Tuesday, November 30, 2010

Ps 118, 24 This is the day the LORD has made

(Ps 118, 24) This is the day the LORD has made

[24] This is the day the LORD has made; let us rejoice in it and be glad

(CCC 2171) God entrusted the sabbath to Israel to keep as a sign of the irrevocable covenant (Cf. Ex 31:16). The sabbath is for the Lord, holy and set apart for the praise of God, his work of creation, and his saving actions on behalf of Israel. (CCC 348) The sabbath is at the heart of Israel's law. To keep the commandments is to correspond to the wisdom and the will of God as expressed in his work of creation. (CCC 349) The eighth day. But for us a new day has dawned: the day of Christ's Resurrection. The seventh day completes the first creation. The eighth day begins the new creation. Thus, the work of creation culminates in the greater work of redemption. The first creation finds its meaning and its summit in the new creation in Christ, the splendour of which surpasses that of the first creation (Cf.
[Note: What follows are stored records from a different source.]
A KEGG organism pathway
Organism: Mycolicibacterium vanbaalenii (Prokaryotes > Bacteria > Actinomycetota > Mycolicibacterium)

[Reaction sequence 1]
1) D-Fructose 6-phosphate => D-Glucosamine 6-phosphate. L-Glutamine + D-Fructose 6-phosphate <=> L-Glutamate + D-Glucosamine 6-phosphate (R00768, EC 2.6.1.16). Catalysed by glutamine---fructose-6-phosphate transaminase (isomerizing): Mvan_1480.
2) D-Glucosamine 6-phosphate => alpha-D-Glucosamine 1-phosphate. alpha-D-Glucosamine 1-phosphate <=> D-Glucosamine 6-phosphate (R02060, EC 5.4.2.10). Catalysed by phosphoglucosamine mutase: Mvan_1472.
3) alpha-D-Glucosamine 1-phosphate => N-Acetyl-alpha-D-glucosamine 1-phosphate. Acetyl-CoA + alpha-D-Glucosamine 1-phosphate <=> CoA + N-Acetyl-alpha-D-glucosamine 1-phosphate (R05332, EC 2.3.1.157). Catalysed by bifunctional UDP-N-acetylglucosamine pyrophosphorylase / glucosamine-1-phosphate N-acetyltransferase: Mvan_4782.
4) N-Acetyl-alpha-D-glucosamine 1-phosphate => UDP-N-acetyl-alpha-D-glucosamine. UTP + N-Acetyl-alpha-D-glucosamine 1-phosphate <=> Diphosphate + UDP-N-acetyl-alpha-D-glucosamine (R00416, EC 2.7.7.23). Catalysed by bifunctional UDP-N-acetylglucosamine pyrophosphorylase / glucosamine-1-phosphate N-acetyltransferase: Mvan_4782.
5) UDP-N-acetyl-alpha-D-glucosamine => UDP-N-acetyl-3-(1-carboxyvinyl)-D-glucosamine. Phosphoenolpyruvate + UDP-N-acetyl-alpha-D-glucosamine <=> UDP-N-acetyl-3-(1-carboxyvinyl)-D-glucosamine + Orthophosphate (R00660, EC 2.5.1.7). Catalysed by UDP-N-acetylglucosamine 1-carboxyvinyltransferase: Mvan_4324.
6) UDP-N-acetyl-3-(1-carboxyvinyl)-D-glucosamine => UDP-N-acetylmuramate. UDP-N-acetylmuramate + NAD+ <=> UDP-N-acetyl-3-(1-carboxyvinyl)-D-glucosamine + NADH + H+ (R03191, EC 1.3.1.98). Catalysed by UDP-N-acetylmuramate dehydrogenase: Mvan_0823. Alternatively: UDP-N-acetylmuramate + NADP+ <=> UDP-N-acetyl-3-(1-carboxyvinyl)-D-glucosamine + NADPH + H+ (R03192, EC 1.3.1.98). Catalysed by UDP-N-acetylmuramate dehydrogenase: Mvan_0823.

[Reaction sequence 2]
1) alpha-D-Glucose => alpha-D-Glucose 6-phosphate. ATP + alpha-D-Glucose <=> ADP + alpha-D-Glucose 6-phosphate (R01786, EC 2.7.1.2). Catalysed by glucokinase: Mvan_1251. Alternatively: Polyphosphate + alpha-D-Glucose <=> Polyphosphate + alpha-D-Glucose 6-phosphate (R02189, EC 2.7.1.63). Catalysed by polyphosphate glucokinase: Mvan_2462.
2) alpha-D-Glucose 6-phosphate => D-Glucose 1-phosphate. D-Glucose 1-phosphate <=> alpha-D-Glucose 6-phosphate (R00959, EC 5.4.2.2). Catalysed by phosphoglucomutase: Mvan_1950.
3) D-Glucose 1-phosphate => UDP-glucose. UTP + D-Glucose 1-phosphate <=> Diphosphate + UDP-glucose (R00289, EC 2.7.7.9). Catalysed by UTP--glucose-1-phosphate uridylyltransferase: Mvan_4833.

[Reaction sequence 3]
1) D-Glucose 1-phosphate => dTDP-glucose. dTTP + D-Glucose 1-phosphate <=> Diphosphate + dTDP-glucose (R02328, EC 2.7.7.24). Catalysed by glucose-1-phosphate thymidylyltransferase: Mvan_0603.
2) dTDP-glucose => dTDP-4-oxo-6-deoxy-D-glucose. dTDP-glucose <=> dTDP-4-oxo-6-deoxy-D-glucose + H2O (R06513, EC 4.2.1.46). Catalysed by dTDP-glucose 4,6-dehydratase: Mvan_1365.
3) dTDP-4-oxo-6-deoxy-D-glucose <=> dTDP-4-dehydro-beta-L-rhamnose (R06514, EC 5.1.3.13). Catalysed by dTDP-4-dehydrorhamnose 3,5-epimerase: Mvan_0213, Mvan_1364.
4) dTDP-4-dehydro-beta-L-rhamnose => dTDP-L-rhamnose. dTDP-L-rhamnose + NADP+ <=> dTDP-4-dehydro-beta-L-rhamnose + NADPH + H+ (R02777, EC 1.1.1.133). Catalysed by dTDP-4-dehydrorhamnose reductase: Mvan_1727.

[Reaction sequence 4]
1) D-Fructose 6-phosphate <=> D-Mannose 6-phosphate. D-Mannose 6-phosphate <=> D-Fructose 6-phosphate (R00772, EC 5.3.1.8). Catalysed by mannose-6-phosphate isomerase: Mvan_1739.
2) D-Mannose 6-phosphate <=> D-Mannose 1-phosphate (R01818, EC 5.4.2.8). Catalysed by phosphomannomutase: Mvan_1607, Mvan_1737.
3) D-Mannose 1-phosphate => GDP-mannose. GTP + D-Mannose 1-phosphate <=> Diphosphate + GDP-mannose (R00885, EC 2.7.7.13). Catalysed by mannose-1-phosphate guanylyltransferase: Mvan_1729.

[Reaction sequence 5]
1) UDP-glucose <=> UDP-alpha-D-galactose (R00291, EC 5.1.3.2). Catalysed by UDP-glucose 4-epimerase: Mvan_0840, Mvan_5389, Mvan_5808.
2) UDP-alpha-D-galactose <=> UDP-alpha-D-galactofuranose (R00505, EC 5.4.99.9). Catalysed by UDP-galactopyranose mutase: Mvan_5650.

[Further reactions]
* D-Glucose 1-phosphate => CDP-glucose. CTP + D-Glucose 1-phosphate <=> Diphosphate + CDP-glucose (R00956, EC 2.7.7.33). Catalysed by glucose-1-phosphate cytidylyltransferase: Mvan_0216.
* UDP-glucose => UDP-glucuronate. UDP-glucose + H2O + 2 NAD+ <=> UDP-glucuronate + 2 NADH + 2 H+ (R00286, EC 1.1.1.22). Catalysed by UDPglucose 6-dehydrogenase: Mvan_0598.
* D-Glucose 1-phosphate => ADP-glucose. ATP + D-Glucose 1-phosphate <=> Diphosphate + ADP-glucose (R00948, EC 2.7.7.27). Catalysed by glucose-1-phosphate adenylyltransferase: Mvan_4503.
* GDP-mannose => GDP-D-mannuronate. GDP-mannose + H2O + 2 NAD+ <=> GDP-D-mannuronate + 2 NADH + 2 H+ (R00880, EC 1.1.1.132). Catalysed by GDP-mannose 6-dehydrogenase: Mvan_1699.
* dTDP-6-deoxy-beta-L-talose <=> dTDP-L-rhamnose (R10279, EC 5.1.3.25). Catalysed by dTDP-L-rhamnose 4-epimerase: Mvan_0882.
* alpha-D-Glucose 6-phosphate <=> D-Fructose 6-phosphate (R13199, EC 5.3.1.9). Catalysed by glucose-6-phosphate isomerase: Mvan_4877.
* UDP-glucose => UDP-6-sulfoquinovose. UDP-glucose + Sulfite <=> UDP-6-sulfoquinovose + H2O (R05775, EC 3.13.1.1). Catalysed by UDP-sulfoquinovose synthase: Mvan_5143.
* UDP-L-arabinose <=> UDP-L-arabinofuranose (R09009, EC 5.4.99.9). Catalysed by UDP-galactopyranose mutase: Mvan_5650.
* D-Fructose => D-Fructose 6-phosphate. ATP + D-Fructose <=> ADP + D-Fructose 6-phosphate (R00760, EC 2.7.1.4). Catalysed by fructokinase: Mvan_4916.

Name of this pathway: Biosynthesis of nucleotide sugars - Mycolicibacterium vanbaalenii
KEGG pathway mva01250
Class: Pathway map

[Modules complete in this genome]
* UDP-Glc biosynthesis, Glc => UDP-Glc (M00549)
* dTDP-L-Rha biosynthesis, Glc-1P => dTDP-L-Rha (M00793)
* UDP-GlcNAc biosynthesis, prokaryotes, Fru-6P => UDP-GlcNAc (M00909)
* UDP-MurNAc biosynthesis, Fru-6P => UDP-MurNAc (M00995)
* UDP-Galf biosynthesis, UDP-Glc => UDP-Galf (M01004)
* GDP-Man biosynthesis, Fru-6P => GDP-Man (M01000)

Roman Missal, Easter Vigil 24, prayer after the first reading). (CCC 2175) Sunday is expressly distinguished from the sabbath which it follows chronologically every week; for Christians its ceremonial observance replaces that of the sabbath. In Christ's Passover, Sunday fulfills the spiritual truth of the Jewish sabbath and announces man's eternal rest in God. For worship under the Law prepared for the mystery of Christ, and what was done there prefigured some aspects of Christ (Cf. 1 Cor 10:11): Those who lived according to the old order of things have come to a new hope, no longer keeping the sabbath, but the Lord's Day, in which our life is blessed by him and by his death (St. Ignatius of Antioch, Ad Magn. 9, 1: SCh 10, 88).